**TASK REQUIREMENTS**
In the records below, find the line that contains "L-4-Hydroxyphenylglycine + L-Arginine + L-Serine <=>" and the line that contains "Pseudooxynicotine <=> 4-Oxo-1-(3-pyridyl)-1-butanone.". Set down exactly those lines and every line between them, and nothing more.

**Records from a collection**
  trans-Cinnamate <=> cis-3-(3-Carboxyethenyl)-3,5-cyclohexadiene-1,2-diol. trans-Cinnamate + Oxygen + NADH + H+ <=> cis-3-(3-Carboxyethenyl)-3,5-cyclohexadiene-1,2-diol + NAD+ (R06783, EC 1.14.12.19). Catalysed by 3-phenylpropionate/trans-cinnamate dioxygenase ferredoxin reductase component: MJQ72_00770, MJQ72_20525, MJQ72_29580; 3-phenylpropionate/trans-cinnamate dioxygenase ferredoxin component: MJQ72_15595.
  p-Tolualdehyde <=> Toluate. p-Tolualdehyde + NADP+ + H2O <=> Toluate + NADPH + H+ (R05289, EC 1.2.1.28). Catalysed by benzaldehyde dehydrogenase (NAD): MJQ72_36905.
  2-Methylbenzaldehyde <=> o-Toluate. 2-Methylbenzaldehyde + NADP+ + H2O <=> o-Toluate + NADPH + H+ (R05663, EC 1.2.1.28). Catalysed by benzaldehyde dehydrogenase (NAD): MJQ72_36905.
  3-Methylbenzaldehyde <=> m-Methylbenzoate. 3-Methylbenzaldehyde + NADP+ + H2O <=> m-Methylbenzoate + NADPH + H+ (R05664, EC 1.2.1.28). Catalysed by benzaldehyde dehydrogenase (NAD): MJQ72_36905.
  L-Galactose <=> L-Galactono-1,4-lactone. L-Galactose + NAD+ <=> L-Galactono-1,4-lactone + NADH + H+ (R07675, EC 1.1.1.122). Catalysed by D-threo-aldose 1-dehydrogenase: MJQ72_01185, MJQ72_29530.
  Oxaloacetate <=> L-Aspartate. L-Aspartate + 2-Oxoglutarate <=> Oxaloacetate + L-Glutamate (R00355, EC 2.6.1.1). Catalysed by aspartate aminotransferase: MJQ72_38410.
  (6Z,9Z,12Z,15Z,18Z,21Z)-Tetracosahexaenoyl-CoA => (2E,6Z,9Z,12Z,15Z,18Z,21Z)-Tetracosaheptaenoyl-CoA. (6Z,9Z,12Z,15Z,18Z,21Z)-Tetracosahexaenoyl-CoA + Oxygen <=> (2E,6Z,9Z,12Z,15Z,18Z,21Z)-Tetracosaheptaenoyl-CoA + Hydrogen peroxide (R07934, EC 1.3.3.6). Catalysed by acyl-CoA oxidase: MJQ72_15105.
  (6Z,9Z,12Z,15Z,18Z)-Tetracosapentaenoyl-CoA => (2E,6Z,9Z,12Z,15Z,18Z)-Tetracosahexaenoyl-CoA. (6Z,9Z,12Z,15Z,18Z)-Tetracosapentaenoyl-CoA + Oxygen <=> (2E,6Z,9Z,12Z,15Z,18Z)-Tetracosahexaenoyl-CoA + Hydrogen peroxide (R07950, EC 1.3.3.6). Catalysed by acyl-CoA oxidase: MJQ72_15105.
  Glycine <=> 5-Aminolevulinate. Succinyl-CoA + Glycine <=> 5-Aminolevulinate + CoA + CO2 (R00830, EC 2.3.1.37). Catalysed by 5-aminolevulinate synthase: hemA (MJQ72_25520).
  Anthraniloyl-CoA <=> 2-Methylquinolin-4-ol. Anthraniloyl-CoA + 2 Malonyl-CoA <=> 2-Methylquinolin-4-ol + 3 CO2 + 3 CoA (R12049, EC 2.3.1.-). Catalysed by acyl carrier protein: MJQ72_01910, MJQ72_16610, MJQ72_18875, MJQ72_19470, MJQ72_20230, MJQ72_22575, MJQ72_25080, MJQ72_28315.
  Indoleglycerol phosphate <=> Indole. Indoleglycerol phosphate <=> Indole + D-Glyceraldehyde 3-phosphate (R02340, EC 4.2.1.20). Catalysed by tryptophan synthase alpha chain: trpA; tryptophan synthase beta chain: trpB; tryptophan synthase beta chain: MJQ72_32410.
  Acetyl phosphate <=> Acetyl-CoA. Acetyl-CoA + Orthophosphate <=> CoA + Acetyl phosphate (R00230, EC 2.3.1.8). Catalysed by phosphotransacetylase: MJQ72_22040.
  Acetate <=> Acetyl-CoA. ATP + Acetate + CoA <=> AMP + Diphosphate + Acetyl-CoA (R00235, EC 6.2.1.1). Catalysed by acetyl-CoA synthetase: MJQ72_06395, MJQ72_09735, acs (MJQ72_44495).
  L-Gulonate <=> L-Gulono-1,4-lactone. L-Gulono-1,4-lactone + H2O <=> L-Gulonate (R02933, EC 3.1.1.17). Catalysed by gluconolactonase: MJQ72_27650.
  2-Oxo-3-hydroxy-4-phosphobutanoate <=> O-Phospho-4-hydroxy-L-threonine. O-Phospho-4-hydroxy-L-threonine + 2-Oxoglutarate <=> 2-Oxo-3-hydroxy-4-phosphobutanoate + L-Glutamate (R05085, EC 2.6.1.52). Catalysed by phosphoserine aminotransferase: serC.
  Pyridoxine phosphate <=> Pyridoxal phosphate. Pyridoxine phosphate + Oxygen <=> Hydrogen peroxide + Pyridoxal phosphate (R00278, EC 1.4.3.5). Catalysed by pyridoxamine 5'-phosphate oxidase: pdxH (MJQ72_13575), MJQ72_41745.
  L-4-Hydroxyphenylglycine + L-Arginine + L-Serine <=> Nocardicin G. 5 ATP + 3 L-4-Hydroxyphenylglycine + L-Arginine + L-Serine + H2O <=> 5 AMP + 5 Diphosphate + Nocardicin G + L-4-Hydroxyphenylglycyl-L-arginine (R10880). Catalysed by MbtH protein: MJQ72_09945, MJQ72_33980.
  Pseudooxynicotine <=> 4-Oxo-1-(3-pyridyl)-1-butanone. Pseudooxynicotine + H2O + 2 Ferricytochrome c <=> 4-Oxo-1-(3-pyridyl)-1-butanone + Methylamine + 2 Ferrocytochrome c + 2 H+ (R10103, EC 1.4.2.3). Catalysed by pseudooxynicotine dehydrogenase: MJQ72_19620.
  O-Phospho-L-serine <=> N-[(2S)-2-Amino-2-carboxyethyl]-L-glutamate. O-Phospho-L-serine + L-Glutamate <=> N-[(2S)-2-Amino-2-carboxyethyl]-L-glutamate + Orthophosphate (R11705, EC 2.5.1.140). Catalysed by N-(2-amino-2-carboxyethyl)-L-glutamate synthase: sbnA (MJQ72_08190).
  Thiamin monophosphate <=> Thiamine. Thiamin monophosphate + H2O <=> Thiamine + Orthophosphate (R02135, EC 3.1.3.1, 3.1.3.100). Catalysed by alkaline phosphatase: MJQ72_26865; ribosome biogenesis GTPase / thiamine phosphate phosphatase: rsgA (MJQ72_15685).
  L-Tryptophan <=> Tryptamine. L-Tryptophan <=> Tryptamine + CO2 (R00685, EC 4.1.1.105, 4.1.1.28). Catalysed by aromatic-L-amino-acid/L-tryptophan decarboxylase: MJQ72_25295.
  UDP-N-acetyl-alpha-D-glucosamine <=> UDP-2-acetamido-2,6-dideoxy-beta-L-arabino-hexos-4-ulose. UDP-N-acetyl-alpha-D-glucosamine <=> UDP-2-acetamido-2,6-dideoxy-beta-L-arabino-hexos-4-ulose + H2O (R09697, EC 4.2.1.115). Catalysed by UDP-N-acetylglucosamine 4,6-dehydratase: pseB (MJQ72_40530).
  2-trans,6-trans-Farnesal <=> Farnesoic acid. 2-trans,6-trans-Farnesal + NAD+ + H2O <=> Farnesoic acid + NADH + H+ (R08146, EC 1.2.1.3). Catalysed by aldehyde dehydrogenase (NAD+): MJQ72_07440, MJQ72_10450, MJQ72_37110.
  3-Ureidopropionate <=> beta-Alanine. 3-Ureidopropionate + H2O <=> beta-Alanine + CO2 + Ammonia (R00905, EC 3.5.1.6). Catalysed by beta-ureidopropionase: MJQ72_30735; beta-ureidopropionase / N-carbamoyl-L-amino-acid hydrolase: MJQ72_35070.
  (R)-3-Ureidoisobutyrate <=> (R)-3-Amino-2-methylpropanoate. (R)-3-Ureidoisobutyrate + H2O <=> (R)-3-Amino-2-methylpropanoate + CO2 + Ammonia (R04666, EC 3.5.1.6). Catalysed by beta-ureidopropionase: MJQ72_30735; beta-ureidopropionase / N-carbamoyl-L-amino-acid hydrolase: MJQ72_35070.
  L-Histidine <=> Urocanate. L-Histidine <=> Urocanate + Ammonia (R01168, EC 4.3.1.3). Catalysed by histidine ammonia-lyase: MJQ72_04715, hutH (MJQ72_35080).
  Urocanate <=> 4-Imidazolone-5-propanoate. 4-Imidazolone-5-propanoate <=> Urocanate + H2O (R02914, EC 4.2.1.49). Catalysed by urocanate hydratase: hutU (MJQ72_35075).
  L-Threonine <=> 2-Oxobutanoate. L-Threonine <=> 2-Oxobutanoate + Ammonia (R00996, EC 4.3.1.19). Catalysed by threonine dehydratase: MJQ72_08195, MJQ72_12775, ilvA, MJQ72_29375, MJQ72_44030.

**SOLVED PROBLEM**
  L-4-Hydroxyphenylglycine + L-Arginine + L-Serine <=> Nocardicin G. 5 ATP + 3 L-4-Hydroxyphenylglycine + L-Arginine + L-Serine + H2O <=> 5 AMP + 5 Diphosphate + Nocardicin G + L-4-Hydroxyphenylglycyl-L-arginine (R10880). Catalysed by MbtH protein: MJQ72_09945, MJQ72_33980.
  Pseudooxynicotine <=> 4-Oxo-1-(3-pyridyl)-1-butanone. Pseudooxynicotine + H2O + 2 Ferricytochrome c <=> 4-Oxo-1-(3-pyridyl)-1-butanone + Methylamine + 2 Ferrocytochrome c + 2 H+ (R10103, EC 1.4.2.3). Catalysed by pseudooxynicotine dehydrogenase: MJQ72_19620.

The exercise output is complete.